Candidate Homo sapiens genes, from OCR of the figure and alias matching: DDAH1, RHOA

Caption: Summary of the role of DDAH/ADMA in vascular function and homeostasis. Increased ADMA levels are associated with cardiovascular disorders, which are related to dysfunctional endothelial cell responses and may be reversed by modulating DDAH activity. ADMA inhibits NO production, resulting in activation of RhoA and stress fibres though inhibition of PKG activity and reduction of RhoA phosphorylation at Ser188. This pathway results in reduced endothelial cell motility and angiogenesis, which is reversed by DDAH activation.
Paper: The DDAH/ADMA pathway is a critical regulator of NO signalling in vascular homeostasis. Lorna Fiedler. Cell Adh Migr. 2008 Jul-Sep;2(3):149-150. PMC2634093, F1
Pathway figure: Summary of the role of DDAH/ADMA in vascular function and homeostasis
# 2-amino-1-hydroxyethylphosphonate racemase
EC 5.1.2.8
Also called: 1-hydroxy-2-aminoethylphosphonate racemase; HAEP racemase; pbfF (gene name)

Reactions in KEGG:
- (1S)-(2-Amino-1-hydroxyethyl)phosphonate <=> (1R)-(2-Amino-1-hydroxyethyl)phosphonate (R13702)

Orthologs:
- 2-amino-1-hydroxyethylphosphonate racemase (pbfF, K29288)
Reaction: (R)-3-(aryl)lactoyl-CoA hydro-lyase
KEGG reaction R12487

Equation:
(R)-Phenyllactyl-CoA <=> (E)-Cinnamoyl-CoA + H2O

Compounds:
H2O (C00001, H2O)
(E)-Cinnamoyl-CoA (C16256, C30H42N7O17P3S)
(R)-Phenyllactyl-CoA (C16257, C30H44N7O18P3S)

Enzymes:
(R)-3-(aryl)lactoyl-CoA dehydratase (EC 4.2.1.175)

Cross-references:
RHEA: 38358
# UDP-N-acetyl-D-galactosamine:lactosylceramide-sulfate N-acetyl-D-galactrosaminyltransferase
KEGG reaction R12962

Equation:
UDP-N-acetyl-D-galactosamine + Lactosylceramide sulfate <=> UDP + Gangliotriaosylceramide-II3 sulfate

Compounds:
  UDP (C00015, C9H14N2O12P2)
  UDP-N-acetyl-D-galactosamine (C00203, C17H27N3O17P2)
  Lactosylceramide sulfate (C03405, C31H56NO16SR)
  Gangliotriaosylceramide-II3 sulfate (C22467, C39H69N2O21SR)

Substrate-product pairs:
  UDP / UDP-N-acetyl-D-galactosamine (RC00005)
  Lactosylceramide sulfate / Gangliotriaosylceramide-II3 sulfate (RC00049)

Pathways:
  Sphingolipid metabolism (map00600)
  Metabolic pathways (map01100)

Enzymes:
  (N-acetylneuraminyl)-galactosylglucosylceramide N-acetylgalactosaminyltransferase (EC 2.4.1.92)

Orthologs:
  (N-Acetylneuraminyl)-galactosylglucosylceramide N-acetylgalactosaminyltransferase (B4GALNT1, GALGT, K00725): human B4GALNT1
ddost, dolichyl-diphosphooligosaccharide--protein glycosyltransferase subunit (non-catalytic) (Danio rerio)

Lipid-related gene in the LIPID MAPS Proteome Database (LMP011754). Gene ID 406408. UniProt Q6NYS8.

Synonyms: zgc:66068; zgc:77478; wu:fa11d01
Alternate names: dolichyl-diphosphooligosaccharide--protein glycosyltransferase 48 kDa subunit; DDOST 48 kDa subunit; oligosaccharyl transferase 48 kDa subunit; dolichyl-diphosphooligosaccharide-protein glycosyltransferase
EC Number: 2.4.99.18
KEGG pathways: N-Glycan biosynthesis; Protein processing in endoplasmic reticulum
Reactome pathways: Advanced glycosylation endproduct receptor signaling
GO function: dolichyl-diphosphooligosaccharide-protein glycotransferase activity (IEA)
GO process: protein N-linked glycosylation via asparagine (IEA)
GO component: endoplasmic reticulum membrane (IEA); integral component of membrane (IEA)
Domains: Dolichyl-diphosphooligosaccharide--protein glycosyltransferase subunit WBP1
Organism: Mus musculus
Assembly: Heterodimer

Components:
1. Plau (Urokinase-type plasminogen activator, UniProt P06869), 1 copy
2. Serpine1 (Plasminogen activator inhibitor 1, UniProt P22777), 1 copy

Evidence: biological system reconstruction evidence based on orthology evidence used in manual assertion (ECO:0005544)
References: PMID 21199867

Complex: uPA-PAI-1 complex
Complex Portal accession: CPX-495
Also called: uPA-PAI-1 Michaelis complex; PLAU-SERPINE1 complex

Regulates the activity of the plasminogen activation system, an extracellular proteolytic cascade. Inhibited form of urokinase plasminogen activator uPA (Plau), an enzyme responsible for the cleavage of plasminogen (P20918) to form plasmin. Formation of the complex plays a crucial role in fibrinolysis, cell adhesion and migration and tissue remodeling including tumor progression and metastasis.

Properties: Pai-1 inhibits uPA by formation of initial (Michaelis) complex and then by formation of covalently linked complex. Pai-1 reactive center loop serves as a bait to attract uPA onto the top of the PAI-1 molecule. The reactive center loop interacts extensively with the uPA catalytic site, accounting for about two-thirds of the total contact area. Additionally, almost all uPA exosite loops, are involved in the interaction with PAI-1. This complex shows significant differences from the structure of its tissue-type plasminogen activator analogue, the tPA-PAI-1 Michaelis complex (CPX-518).

Gene Ontology: serine protease inhibitor complex (GO:0097180); negative regulation of plasminogen activation (GO:0010757); negative regulation of fibrinolysis (GO:0051918)
DACT1 (dapper, antagonist of beta-catenin, homolog 1 (Xenopus laevis))
Signalling relations curated in SPIKE. Organism: Homo sapiens.

- Member of: DACTs (family)
- Downstream: DACT1 inhibits (-) LEF1. Zebrafish [Gao 2008, PMID 18936100]
- Interacts with: DVL1 [PMID 11941372, 17084360]; CSNK1E (IP) [PMID 21718540]; CSNK1D (IP) [PMID 21718540]
# Taxusin
KEGG compound C20152
Also called: Taxa-4(20),11-diene-5alpha,9alpha,10beta,13alpha-tetrayl tetraacetate

Properties
  Formula: C28H40O8
  Exact mass: 504.2723
  Mol weight: 504.61

Reactions
  Taxusin + [Reduced NADPH---hemoprotein reductase] + Oxygen <=> 7beta-Hydroxytaxusin + [Oxidized NADPH---hemoprotein reductase] + H2O (R09868, EC 1.14.14.182, 1.14.13.147)
  Taxusin + [Reduced NADPH---hemoprotein reductase] + Oxygen <=> 2alpha-Hydroxytaxusin + [Oxidized NADPH---hemoprotein reductase] + H2O (R13019, EC 1.14.14.183)

Cross-references
  CAS: 19605-80-2
  PubChem: 135626612
  KNApSAcK: C00036221
Organism: Homo sapiens

Subunits
Integrin alpha-V (ITGAV, UniProt P06756). The alpha-V (ITGAV) integrins are receptors for vitronectin, cytotactin, fibronectin, fibrinogen, laminin, matrix metalloproteinase-2, osteopontin, osteomodulin, prothrombin, thrombospondin and vWF. They recognize the sequence R-G-D in a wide array of ligands. In case of HIV-1 infection, the interaction with extracellular viral Tat protein seems to enhance angiogenesis in Kaposi's sarcoma lesions.
Integrin beta-3 (ITGB3, UniProt P05106)
Vitronectin (VTN, UniProt P04004). Vitronectin is a cell adhesion and spreading factor found in serum and tissues. Vitronectin interact with glycosaminoglycans and proteoglycans. Is recognized by certain members of the integrin family and serves as a cell-to-substrate adhesion molecule. Inhibitor of the membrane-damaging effect of the terminal cytolytic complement pathway.

Enzyme or complex: ITGB3-ITGAV-VTN complex
Complex: CRL3 E3 ubiquitin ligase complex, KLHL31 variant
Organism: Homo sapiens
Complex Portal accession: CPX-8151
Also called: BCR E3 ubiquitin ligase complex, KLHL31 variant; CRL3-KLHL31 complex
Assembly: Heterohexamer

E3 ubiquitin ligase which catalyzes the transfer of ubiquitin from an E2 enzyme to a substrate bound to a substrate receptor by promoting the formation of an isopeptide bond between the Ub carboxy-terminus and specific lysine side chains on the substrate. CRL3-KLHL31 target proteins include the muscle-specific FLNC (Q14315), which plays a central role in sarcomere assembly and organization, the complex may therefore play a role in myogenesis.

Properties: The cullin protein (CUL3) acts as an assembly factor that provides a scaffold for assembly of a RING box-domain protein (RBX1) and a BTB (Bric-a-brac, Tramtrack, and Broad) domain-containing proteins as substrate receptor. The BTB adaptor domain dimerizes and recruits two CUL3 subunits into the CRL3 complex via an 8 amino acid N-terminal extension sequence of CUL3 which enables binding to the 3-box, a two-helix extension of the BTB domain, in a hydrophobic groove centrally located between the BTB and BACK domains of the adaptor. The BTB-containing proteins typically host a second protein-protein interaction domain, so that a single subunit functions as both adaptor and substrate-recognition module.

Gene Ontology: Cul3-RING ubiquitin ligase complex (GO:0031463); proteasome-mediated ubiquitin-dependent protein catabolic process (GO:0043161); ubiquitin protein ligase activity (GO:0061630); ubiquitin binding (GO:0043130)

Components:
RBX1 (E3 ubiquitin-protein ligase RBX1, UniProt P62877), 2 copies
CUL3 (Cullin-3, UniProt Q13618), 2 copies
KLHL31 (Kelch-like protein 31, UniProt Q9H511), 2 copies

EC: 2.3.2.32
Reactome: R-HSA-976101
Evidence: biological system reconstruction evidence based on inference from background scientific knowledge used in manual assertion (ECO:0005547)
References: PMID 28872460, PMID 35580799, PMID 24959344, PMID 29249570
COX18, COX4I1, COX5A, COX5B, COX6C, COX7A2, CPM, CPNE1, CPNE2, CPNE3, CPT1A, CPT2, CRIP2, CRK, CRKL, CRTAP, CRYZ, CS, CSE1L, CSK, CSN1S1, CSN2, CSNK1G3, CSNK2A1, CSNK2A2, CSNK2B, CSPG4, CSRP1, CTNNA1, CTNNAL1, CTNNB1, CTNND1, CTPS1, CTSB, CTSC, CTSD, CTSG, CTSL, CTSS, CUL1, CUL2, CUL3, CUL4A, CUL4B, CXADR, CXXC1, CYB5B, CYB5R3, CYBB, CYBRD1
CYC1, CYCS, CYFIP1, CYP27A1, CYRIB, CYTIP, CZIB, DAAM1, DAB2, DACT1, DAD1, DAG1, DAGLB, DAP3, DARS1, DBI, DBN1, DBNL, DCBLD2, DCD, DCHS1, DCPS, DCTN1, DCTN2, DCTPP1, DCXR, DDAH1, DDAH2, DDB1, DDOST, DDR1, DDR2, DDT, DDX1, DDX17, DDX19A, DDX39A, DDX39B, DDX3X, DDX5, DECR1, DEF6, DEFA1B, DERA, DES, DGKA, DHX15, DHX9, DIAPH1, DIP2B
DKK3, DLAT, DLD, DLG1, DLST, DMBT1, DNAJA1, DNAJA2, DNAJB11, DNAJB4, DNAJC13, DNAJC3, DNAJC30, DNAJC7, DNAJC9, DNASE1L1, DNM1L, DNM2, DNPEP, DOCK9, DOK6, DPM1, DPP3, DPP4, DPP7, DPP9, DPYSL2, DPYSL3, DSP, DSTN, DTYMK, DUSP3, DUT, DYNC1H1, DYNC1I2, DYNC1LI1, DYNC1LI2, DYNLL1, DYNLT1, DYSF, ECE1, ECH1, ECHS1, ECI1, ECI2, ECPAS, EDIL3, EEF1A1, EEF1B2, EEF1D
EEF1E1, EEF1G, EEF2, EFEMP1, EFHD1, EFHD2, EFR3A, EFTUD2, EGFR, EHD1, EHD2, EHD3, EHD4, EHHADH, EIF1, EIF1AX, EIF2A, EIF2B1, EIF2S1, EIF2S2, EIF2S3, EIF3A, EIF3B, EIF3C, EIF3D, EIF3E, EIF3F, EIF3H, EIF3I, EIF3K, EIF3L, EIF3M, EIF4A1, EIF4A2, EIF4A3, EIF4B, EIF4E, EIF4G1, EIF4G2, EIF5, EIF5A, EIF5A2, EIF5B, EIF6, ELAVL1, ELOC, EMC8, EML4, ENAH, ENDOD1
ENG, ENO1, ENO2, ENO3, EPB41, EPB41L2, EPB41L3, EPHA2, EPHB2, EPHB4, EPHX1, EPN1, EPRS1, EPS8, ERAP1, ERGIC1, ERLIN1, ERLIN2, ERO1A, ERP29, ERP44, ESAM, ESD, ESYT1, ESYT2, ETF1, ETFA, ETFB, EVI2B, EWSR1, EXOC3, EXOC3L1, EXOC5, EXOC7, EZR, F11R, F13A1, F3, F5, FABP5, FAH, FAM171A2, FAM184B, FAM234A, FAM3C, FARP1, FARSA, FARSB, FAS, FASN
FBL, FBXW11, FDPS, FERMT2, FERMT3, FGA, FGB, FGFR2, FGG, FH, FHL1, FIBP, FILIP1, FKBP10, FKBP11, FKBP1A, FKBP2, FKBP3, FKBP4, FKBP7, FLII, FLNA, FLNB, FLNC, FLOT1, FLOT2, FMNL2, FN1, FOXE1, FRYL, FSCN1, FSTL1, FTL, FUBP1, FUCA1, G3BP1, G6PD, GAA, GALK1, GALNT1, GALNT2, GAN, GANAB, GAPDH, GAPDHS, GAPT, GAPVD1, GARS1, GART, GBE1
GBF1, GBP1, GBP2, GC, GCA, GCN1, GDI1, GDI2, GET3, GFAP, GFPT1, GGCX, GGT5, GIMAP1, GIMAP4, GIPC1, GIT1, GJA1, GLB1, GLG1, GLIPR2, GLO1, GLOD4, GLRX3, GLS, GLTP, GLUD1, GMFB, GMPPA, GMPS, GNA11, GNA13, GNAI1, GNAI2, GNAI3, GNAQ, GNAS, GNAZ, GNB1, GNB2, GNB4, GNE, GNG12, GNPAT, GNPDA1, GNPNAT1, GNS, GOLGA7, GOLT1A, GOLT1B
GORASP2, GOT1, GOT2, GP1BA, GP1BB, GP9, GPC1, GPD2, GPHN, GPI, GPR150, GPR176, GPRC5A, GPX1, GRB10, GRHPR, GRIN1, GRN, GRPEL1, GSK3B, GSN, GSPT1, GSR, GSS, GSTK1, GSTM1, GSTM3, GSTO1, GSTP1, GTF3A, GZMK, H1-1, H1-10, H1-2, H1-3, H1-4, H1-5, H2AC18, H2AC4, H2AC7, H2AX, H2AZ1, H2BC14, H2BC21, H2BC3, H2BC5, H2BC7, H3-3A, H3-4, H3C11
H3C15, H4C4, H4C7, H6PD, HADH, HADHA, HADHB, HARS1, HARS2, HBA2, HBB, HBD, HBE1, HDAC4, HDGF, HEBP1, HECTD1, HEG1, HERC4, HEXA, HEXB, HHIP, HIBADH, HINT1, HK1, HK3, HLA-A, HLA-B, HM13, HMGA1, HMGA2, HMGB1, HMOX1, HMOX2, HNRNPA1, HNRNPA2B1, HNRNPA3, HNRNPAB, HNRNPC, HNRNPCL1, HNRNPD, HNRNPDL, HNRNPF, HNRNPH1, HNRNPK, HNRNPL, HNRNPLL, HNRNPM, HNRNPR, HNRNPU
HNRNPUL1, HNRNPUL2, HOXB4, HPCA, HPCAL1, HPR, HPRT1, HPS4, HPSE2, HRAS, HRNR, HSD17B10, HSD17B4, HSDL1, HSP90AA1, HSP90AB1, HSP90B1, HSPA12A, HSPA1A, HSPA1B, HSPA1L, HSPA2, HSPA4, HSPA4L, HSPA5, HSPA6, HSPA8, HSPA9, HSPB1, HSPBP1, HSPD1, HSPE1, HSPG2, HSPH1, HTRA1, HUWE1, HYOU1, IARS1, ICAM1, ICAM2, ICAM3, IDE, IDH1, IDH2, IDH3A, IDI1, IDO1, IFITM2, IFITM3, IFT25
IGF1R, IGF2BP3, IGFBP2, IGSF8, IKBIP, IL16, ILF2, ILF3, ILK, IMMT, IMPA1, IMPDH2, INA, IPO4, IPO5, IPO7, IPO9, IQGAP1, IQGAP2, ISG15, IST1, ITCH, ITGA1, ITGA2, ITGA2B, ITGA3, ITGA4, ITGA5, ITGA6, ITGA7, ITGAM, ITGAV, ITGAX, ITGB1, ITGB2, ITGB3, ITGB3BP, ITGB4, ITGB5, ITIH2, ITPR3, JCHAIN, JUP, KARS1, KCTD12, KDELR1, KDELR2, KHDRBS1, KHSRP, KIF16B
KIF23, KIF4A, KIF5A, KIF5B, KIFC1, KLC2, KNG1, KPNA2, KPNA4, KPNB1, KRT1, KRT10, KRT13, KRT14, KRT16, KRT18, KRT2, KRT5, KRT6A, KRT6C, KRT7, KRT76, KRT77, KRT82, KRT9, KTN1, LACTB, LAMA4, LAMA5, LAMB1, LAMC1, LAMP1, LAMP2, LANCL2, LAP3, LARS1, LASP1, LBR, LCN1, LCP1, LDHA, LDHAL6B, LDHB, LEMD2, LETM1, LGALS1, LGALS3, LGALSL, LIMA1, LIMS1
LIN7C, LLGL1, LMAN1, LMAN2, LMNA, LMNB1, LMNB2, LNPEP, LNX2, LONP1, LOXL2, LRFN2, LRPPRC, LRRC47, LRRC57, LRRC59, LRRC8A, LRRC8C, LSM3, LSP1, LSS, LTA4H, LTBP2, LTF, LUC7L3, LYN, LYPLA1, LYZ, M6PR, MACF1, MACROH2A1, MAGEB1, MAGEB10, MAN2B1, MANF, MAP1B, MAP2K1, MAP3K3, MAP4, MAP4K4, MAPK1, MAPK1IP1L, MAPK3, MAPRE1, MARCKS, MARCKSL1, MARS1, MAT2A, MAT2B, MATR3
MCAM, MCCC2, MCM6, MDH1, MDH2, ME2, MELTF, MEMO1, MEP1A, MESD, MFGE8, MFN2, MGAT1, MGLL, MGP, MGST1, MGST2, MGST3, MIF, MINPP1, MITD1, MLEC, MLLT1, MME, MMP1, MMP14, MMRN1, MMRN2, MNDA, MOGS, MPDU1, MPHOSPH6, MPO, MRI1, MRPL12, MRPL19, MRPL23, MRPL3, MRPL47, MRPL49, MRPS21, MRPS22, MRPS23, MRPS27, MRPS30, MRPS31, MRPS5, MRPS9, MSN, MT-ATP6
MT-CO2, MT-CYB, MT-ND2, MT-ND4, MT1G, MTAP, MTCH2, MTDH, MTHFD1, MTX1, MTX2, MVP, MX1, MXRA7, MYADM, MYDGF, MYH10, MYH11, MYH14, MYH9, MYL1, MYL12A, MYL12B, MYL6, MYL6B, MYL9, MYO1B, MYO1C, MYO6, MYO7A, MYO9B, MYOF, MYOT, NACA, NAGK, NAMPT, NAP1L1, NAP1L4, NAPA, NAPG, NAPRT, NARS1, NASP, NAT10, NCAPD2, NCAPG, NCEH1, NCKAP1, NCKAP1L, NCKIPSD
NCL, NCLN, NCOA4, NCSTN, NDRG1, NDRG3, NDUFA10, NDUFA13, NDUFA4, NDUFA5, NDUFA8, NDUFA9, NDUFB10, NDUFB4, NDUFB9, NDUFS1, NDUFS2, NDUFS3, NDUFS4, NDUFS7, NDUFS8, NDUFV1, NDUFV2, NECTIN2, NEDD8, NEK7, NELL1, NES, NF2, NHERF1, NHERF2, NIBAN1, NIBAN2, NID1, NID2, NIPBL, NIPSNAP1, NIPSNAP2, NIPSNAP3A, NLN, NLRP4, NME1, NME2, NMI, NMT1, NNMT, NNT, NOMO1, NONO, NOP56
NOP9, NOTCH1, NOTCH2, NPC1, NPEPPS, NPM1, NPTN, NQO1, NR1H4, NRAS, NRBP1, NRDC, NSDHL, NSF, NSFL1C, NT5E, NTHL1, NTN4, NUCB1, NUCB2, NUDC, NUDT21, NUDT5, NUMA1, NUP93, NUTF2, NXN, OAT, OFD1, OGDH, OLA1, OPA1, OR13C3, OSBP, OSTF1, OTUB1, OXCT2, OXSR1, P3H1, P3H4, P4HA1, P4HA2, P4HB, PA2G4, PABPC1, PACS1, PACSIN2, PACSIN3, PAFAH1B1, PAFAH1B2
PAFAH1B3, PAICS, PALM, PANK4, PAPPA, PARK7, PARP1, PARP10, PARP4, PARVA, PARVB, PCBP1, PCBP2, PCDH1, PCDHGC5, PCMT1, PCNA, PCNX1, PCYOX1, PDCD10, PDCD1LG2, PDCD4, PDCD5, PDCD6, PDCD6IP, PDCD7, PDHA1, PDHA2, PDHB, PDIA3, PDIA4, PDIA5, PDIA6, PDLIM1, PDLIM5, PDLIM7, PDXK, PEA15, PEBP1, PECAM1, PEPD, PEX11A, PEX11B, PFAS, PFDN2, PFDN5, PFKL, PFKM, PFKP, PFN1
PGAM1, PGD, PGK1, PGLS, PGM1, PGM2, PGM2L1, PGRMC1, PGRMC2, PHACTR4, PHB1, PHB2, PHF13, PHGDH, PI4KA, PICALM, PIGK, PIGR, PIGS, PIGU, PIN1, PIN4, PIP, PIP4K2A, PITPNA, PITPNB, PKM, PLAT, PLAU, PLBD1, PLCB3, PLD1, PLD2, PLD3, PLEC, PLEKHO2, PLIN3, PLOD1, PLOD2, PLOD3, PLP2, PLS1, PLS3, PLSCR3, PLXNA2, PLXNB2, PLXND1, PML, PMPCA, PMPCB
PNISR, PNP, PODXL, POFUT1, POFUT2, PON2, POR, POSTN, PPA1, PPA2, PPAT, PPFIA3, PPFIBP1, PPIA, PPIB, PPIC, PPM1F, PPP1CA, PPP1CB, PPP1R7, PPP2CA, PPP2R1A, PPP2R1B, PPP2R2A, PPP2R3A, PPP2R5D, PPP3CA, PRAF2, PRCP, PRDX1, PRDX2, PRDX3, PRDX4, PRDX5, PRDX6, PREPL, PRKACA, PRKAR1A, PRKAR2A, PRKAR2B, PRKCA, PRKCSH, PRKDC, PRMT1, PRMT5, PRPF8, PRPH, PRPSAP1, PRR4, PRSS1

### Task brief
Copy out all lines from the material above that contain the string "reductase".

### Result
  Taxusin + [Reduced NADPH---hemoprotein reductase] + Oxygen <=> 7beta-Hydroxytaxusin + [Oxidized NADPH---hemoprotein reductase] + H2O (R09868, EC 1.14.14.182, 1.14.13.147)
  Taxusin + [Reduced NADPH---hemoprotein reductase] + Oxygen <=> 2alpha-Hydroxytaxusin + [Oxidized NADPH---hemoprotein reductase] + H2O (R13019, EC 1.14.14.183)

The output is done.